Collective Ownership! is response part of an architecture-activist campaign against housing alienation. Created by Haeccity Studio for the curation team Architects Against Housing Alienation (AAHA) exhibited at the Venice Biennale in Italy, the theme of the exhibition "Not For Sale!" is a response to the housing crisis in Canada.
My goal as the Creative Lead and Architect was to strategize, manage, and deploy design research and decisions for a captivating, timely, and memorable exhibition to empower visitors to mobilize and join the call for safer, healthier, and more equitable housing.
The main problem of the project was to address a complex topic within a few memorable seconds. We had to address the attendees of the Biennale exhibition as our primary users but also seriously address the fictional users within our narrative.
Majority of exhibit visitors are not Canadian and will not know what Co‑living, Co‑housing or Co‑operative means or their differences. The project is a case study format, a user-centered framework for designing housing that can become a reality in the future.
We aligned the values between the Venice Biennale exhibition users who would be viewing this exhibition and our Richmond case study users.
By conducting research about our case study users, collecting data, interviews, and studying other Co‑living projects, I quickly realized the pain points and frustrations that users will have.
These insights were vital to understanding architects spatial needs and configurations for Co‑living users and also determine how to craft an engaging visual narrative for the exhibition users.
45% of users groups value sense of community and outdoors over monetizing property.
76% of Richmond residents are visible minorities, the largest percentage in a Canadian city.
62% of senior residents are afraid of living alone in case of a medical emergency.
After talking with the AAHA curatorial team, we set our goal to create a conversation around cultural diversity in Co‑housing projects.

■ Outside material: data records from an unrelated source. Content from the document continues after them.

One subsystem of 1262886.0 (lanl/friendlyNets), a genome-scale metabolic model of Eubacterium sp. CAG:251: 11 reactions and 15 genes.
The model file names no subsystems; reactions are grouped by the subsystem or pathway that their identifiers have in BiGG, VMH, KEGG or MetaCyc.

- NAD + Phosphate + Glyceraldehyde3-phosphate <=> 1,3-Bisphospho-D-glycerate + NADH + H+ in the cytosol. D-Glyceraldehyde-3-phosphate:NAD+ oxidoreductase(phosphorylating) (EC 1.2.1.12, 1.2.1.59), encoded by CDC32592.1.
- ATP + 3-Phosphoglycerate <=> ADP + 1,3-Bisphospho-D-glycerate in the cytosol. ATP:3-phospho-D-glycerate 1-phosphotransferase (EC 2.7.2.3), encoded by CDC32421.1.
- GTP + Oxaloacetate => CO2 + GDP + Phosphoenolpyruvate in the cytosol. GTP:oxaloacetate carboxy-lyase (adding GTP;phosphoenolpyruvate-forming) (EC 4.1.1.32), encoded by CDC32798.1.
- beta-D-Glucose 6-phosphate <=> D-fructose-6-phosphate in the cytosol. beta-D-Glucose 6-phosphate ketol-isomerase (EC 5.3.1.9), encoded by CDC32280.1.
- NAD + L-Lactate <=> NADH + Pyruvate + H+ in the cytosol. (S)-Lactate:NAD+ oxidoreductase (EC 1.1.1.27), encoded by CDC33697.1 or CDC32461.1.
- ATP + Pyruvate => ADP + Phosphoenolpyruvate + H+ in the cytosol. ATP:pyruvate 2-O-phosphotransferase (EC 2.7.1.40), encoded by CDC33419.1.
- Pyruvate + TPP + H+ => 2-Hydroxyethyl-ThPP + CO2 in the cytosol. pyruvate:thiamin diphosphate acetaldehydetransferase (decarboxylating) (EC 1.2.4.1, 2.2.1.6, 4.1.1.1), encoded by CDC33337.1 and CDC33338.1.
- Glyceraldehyde3-phosphate <=> Glycerone-phosphate in the cytosol. D-glyceraldehyde-3-phosphate aldose-ketose-isomerase (EC 5.3.1.1), encoded by CDC32422.1.
- 2-Phospho-D-glycerate <=> 3-Phosphoglycerate in the cytosol. 2-Phospho-D-glycerate 2,3-phosphomutase (EC 5.4.2.1, 5.4.2.11, 5.4.2.12), encoded by CDC32423.1.
- Ethanol + NAD <=> NADH + H+ + Acetaldehyde in the cytosol. Ethanol:NAD+ oxidoreductase (EC 1.1.1.1, 1.1.1.71), encoded by CDC32389.1 or CDC33062.1 or CDC33121.1.
- D-Glucose <=> beta-D-Glucose in the cytosol. D-glucose 1-epimerase (EC 5.1.3.3), encoded by CDC33585.1.

Genes: CDC33419.1, CDC32592.1, CDC32798.1, CDC32280.1, CDC33697.1, CDC32461.1, CDC32422.1, CDC32421.1, CDC32423.1, CDC32389.1, CDC33062.1, CDC33121.1, CDC33337.1, CDC33338.1, CDC33585.1

Subsystem: Glycolysis / Gluconeogenesis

The first Co‑housing projects come from Scandinavia which has a very different context to our project site in Richmond, BC. How could we improve Canadian lives through cohabitation?
User retention increases from creating a clear and simple exhibition wall. By scaling information to different levels, users can digest and understand information.
I proposed the team create 3 large posters to capture and retain user attention. It visually guides the user through posters and through the interwoven research and narrative.
I advocated for qualitative user research, innovative and experimental within the architecture industry, which resulted in persona cards that became pillars to our design decisions.
These personas directed architectural design decisions, reflecting the democratization and impact users have on this new framework of designing space.
Each persona has a colour assigned to them, so users can find each character within the posters.
I created the visual language and a streamlined workflow to create assets so any team member could follow along and contribute. I ensured that the workflow was simple and standardized. Requiring minimal artistic skill, the steps involved using image references and applying effects so create a uniform visual.
Storytelling Sketches
I sketched these thumbnails after a team discussion on graphic representation during preliminary explorations. At first, we were interested in a graphic novel style that could zoom in and out of scales as we liked. However, we realized we needed a strategy that would allow easy changes that could be done by anyone in our diversely‑skilled and small (but mighty) team.
Exhibition Layouts
A Curator team set the guidelines that the exhibition projects had to follow. One challenge was the mounting surface. We did not have a plain wall to display our project, but a simple wooden‑frame structure that had gaps in‑between! That meant we had to mount on the short sides of wooden studs.
Other design challenges included having a maximum percentage (%) of wall area covered we could go past, and only working on physical exhibition materials remotely.
An isometric drawing can show layered information of several building floors. We chose to do a Chinese parallel perspective which retains that information‑layering, and also adds character to a mathematical drawing style.
Through Collective Ownership! we hope to inspire social connection and collective action. Our contribution to this campaign represents a new typology of grass roots social housing that would empower its residents and beyond.
Using Richmond, Canada as the site for a global stage like the Venice Biennale was a moving and humbling opportunity to solve the housing problems of my hometown. I felt honored to work with the rest of the Haeccity team who were just as fearless and passionate in celebrating community, diversity and social empowerment.